THE HYPERBOLIC REVIEW
Arithmetic
Bart Edelman
What are the chances
I would find you, Darling,
At that moment, on that day,
In that state, under that sky?
I know it’s remarkable,
But numbers don’t lie,
No matter how many times
I try to adjust fate—
Or whatever you call it.
There’s a system at work
I can’t exactly calculate,
Yet, perhaps, it’s a plus,
Minus these stray integers,
Always lurking an equation away.
Take our first date, for example.
You wore a red cyclone dress;
I bought you a blue corsage,
Just to commemorate the event.
How we ended up picking violets,
By the side of 13 Good Luck Drive,
Surely, is anyone’s guess.
It’s an odd or even game
We both choose to play,
Manipulating a digit here,
A percentage point there—
Anything to keep us together,
Multiplying every chance we get,
Never more than a table apart.
Bart Edelman’s poetry collections include Crossing the Hackensack (Prometheus Press), Under Damaris’ Dress (Lightning Publications), The Alphabet of Love (Red Hen Press), The Gentle Man (Red Hen Press), The Last Mojito (Red Hen Press), The Geographer’s Wife (Red Hen Press), Whistling to Trick the Wind (Meadowlark Press), and This Body Is Never at Rest: New and Selected Poems 1993 – 2023 (Meadowlark Press).

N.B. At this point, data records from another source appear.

Left side:
- luteolin [luteolin-7-olate]: CHEBI:57545; formula C15H9O6, charge -1; SMILES O=c1cc(-c2ccc(O)c(O)c2)oc2cc([O-])cc(O)c12
- S-adenosyl-L-methionine [S-adenosyl-L-methionine zwitterion]: CHEBI:59789; formula C15H23N6O5S, charge 1; SMILES C[S+](CC[C@H]([NH3+])C(=O)[O-])C[C@H]1O[C@@H](n2cnc3c(N)ncnc32)[C@H](O)[C@@H]1O
Right side:
- luteolin 7-methyl ether [luteolin-5-olate 7-methyl ether]: CHEBI:192705; formula C16H11O6, charge -1; SMILES COc1cc([O-])c2c(=O)cc(-c3ccc(O)c(O)c3)oc2c1
- S-adenosyl-L-homocysteine [S-adenosyl-L-homocysteine zwitterion]: CHEBI:57856; formula C14H20N6O5S, charge 0; SMILES Nc1ncnc2c1ncn2[C@@H]1O[C@H](CSCC[C@H]([NH3+])C(=O)[O-])[C@@H](O)[C@H]1O
- H(+) [hydron]: CHEBI:15378; formula H, charge 1; SMILES [H+]
Reaction SMILES (left to right): O=C1C=C(C2=CC=C(O)C(O)=C2)OC2=CC([O-])=CC(O)=C12.C[S+](CC[C@H]([NH3+])C(=O)[O-])C[C@H]1O[C@@H](N2C=NC3=C2N=CN=C3N)[C@H](O)[C@@H]1O>>COC1=CC2=C(C(=O)C=C(C3=CC(O)=C(O)C=C3)O2)C([O-])=C1.NC1=NC=NC2=C1N=CN2[C@@H]1O[C@H](CSCC[C@H]([NH3+])C(=O)[O-])[C@@H](O)[C@H]1O.[H+]
Status: approved, chemically balanced.

Enzymes curated in Swiss-Prot (4 proteins, 2 organisms):
- Mentha piperita (Peppermint) (Mentha aquatica x Mentha spicata): OMT1B, Flavonoid 7-O-methyltransferase 1B (Q6VMW1; physiological direction left-to-right; experimental; PMID:14697269); OMT1A, Flavonoid 7-O-methyltransferase 1A (Q6VMW2; physiological direction left-to-right; experimental; PMID:14697269)
- Ocimum basilicum (Sweet basil): FOMT1, Flavonoid 7-O-methyltransferase 1 (K0I977; physiological direction left-to-right; experimental; PMID:22923679); FOMT2, Flavonoid 7-O-methyltransferase 2 (K0II72; physiological direction left-to-right; experimental; PMID:22923679)

Literature: PMID:22923679, PMID:14697269

These participants make up RHEA:73075: luteolin + S-adenosyl-L-methionine = luteolin 7-methyl ether + S-adenosyl-L-homocysteine + H(+)
Relations of Homo sapiens LINC01338 in Comparative Toxicogenomics Database, through Pathway Commons

LINC01338 is affected by rotenone [PMID 29955902].
# 1,2-dihydronaphthalene-1,2-diol,NADPH:oxygen oxidoreductase (RH-hydroxylating or -epoxidizing)
KEGG reaction R07016

Equation:
1,2-Dihydronaphthalene-1,2-diol + NADPH + Oxygen + H+ <=> 1,2-Dihydroxy-3,4-epoxy-1,2,3,4-tetrahydronaphthalene + NADP+ + H2O

Compounds:
  H2O (C00001, H2O)
  NADPH (C00005, C21H30N7O17P3)
  NADP+ (C00006, C21H29N7O17P3)
  Oxygen (C00007, O2)
  H+ (C00080, H)
  1,2-Dihydronaphthalene-1,2-diol (C06205, C10H10O2)
  1,2-Dihydroxy-3,4-epoxy-1,2,3,4-tetrahydronaphthalene (C14784, C10H10O3)

Substrate-product pairs:
  NADPH / NADP+ (RC00001)
  1,2-Dihydronaphthalene-1,2-diol / 1,2-Dihydroxy-3,4-epoxy-1,2,3,4-tetrahydronaphthalene (RC01727)

Pathways:
  Metabolism of xenobiotics by cytochrome P450 (map00980)

Comment:
  cytochrome P450
Metformin
Xenopus laevis, Comparative Toxicogenomics Database, MeSH D008687

Interactions in context:
- Metformin inhibits the reaction [[6-fluorotestosterone co-treated with Norgestrel] binds to and results in increased activity of AR.L protein] (PMID 33049310)
EC 1.3.3.4: protoporphyrinogen oxidase

Other names: protoporphyrinogenase; protoporphyrinogen IX oxidase
Class: Oxidoreductases (EC 1.-.-.-) > Acting on the CH-CH group of donors (EC 1.3.-.-) > With oxygen as acceptor (EC 1.3.3.-)
Reaction catalysed:
- protoporphyrinogen IX + 3 O2 = protoporphyrin IX + 3 H2O2
Rhea reactions: protoporphyrinogen IX + 3 O2 = protoporphyrin IX + 3 H2O2 (RHEA:25576)
Comments:
- Also slowly oxidizes mesoporphyrinogen IX.
Cofactors recorded on its proteins: FAD (15)
Pathways recorded on its proteins:
- Porphyrin-containing compound metabolism; protoporphyrin-IX biosynthesis; protoporphyrin-IX from protoporphyrinogen-IX (15)
- Porphyrin-containing compound metabolism; chlorophyll biosynthesis (6)

Swiss-Prot proteins (15 in 12 organisms):
- Arabidopsis thaliana (Mouse-ear cress): PPOX2 (Q8S9J1), PPOX1 (P55826)
- Bos taurus (Bovine): PPOX (P56602)
- Dictyostelium discoideum (Social amoeba): ppox (Q54DT8)
- Homo sapiens (Human): PPOX (P50336)
- Macaca fascicularis (Crab-eating macaque) (Cynomolgus monkey): PPOX (Q60HD5)
- Mus musculus (Mouse): Ppox (P51175)
- Myxococcus xanthus: pgoX (P56601)
- Nicotiana tabacum (Common tobacco): PPXI (O24163), PPXII (O24164)
- Oryza sativa subsp. japonica (Rice): PPOX1 (Q9AR38)
- Saccharomyces cerevisiae (strain ATCC 204508 / S288c) (Baker's yeast): HEM14 (P40012)
- Schizosaccharomyces pombe (strain 972 / ATCC 24843) (Fission yeast): hem14 (Q10062)
- Spinacia oleracea (Spinach): POX2 (Q94IG7), POX1 (Q9LRI8)
Organism: Rattus norvegicus
Source: CORUM
Cell line: trachea, respiratory epithelial cells
Purification: coimmunoprecipitation
Reference: PMID 23891469

Subunits (2):
- Dnaaf11 (dynein axonemal assembly factor 11): Leucine rich repeat containing 6
- Zmynd10 (zinc finger, MYND-type containing 10): Zinc finger MYND domain-containing protein 10

Complex: Lrrc6-Zmynd10 complex
The protein complex including ZMYND10 and LRRC6 is involved in transcriptional regulation of some dynein components (PMID:23891469)
Functions: regulation of transcription, DNA-templated; centriole; regulation of motile cilium assembly; axonemal dynein complex assembly
Disease: OMIM:615444 Ciliary dyskinesia, primary, 22 (PMID:23891469)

He has taught at Glendale College, where he edited Eclipse, a literary journal, and, most recently, in the MFA program at Antioch University, Los Angeles. His work has been widely anthologized in textbooks published by City Lights Books, Etruscan Press, Fountainhead Press, Harcourt Brace, Longman, McGraw-Hill, Prentice Hall, Simon & Schuster, Thomson/Heinle, the University of Iowa Press, Wadsworth, and others. He lives in Pasadena, California.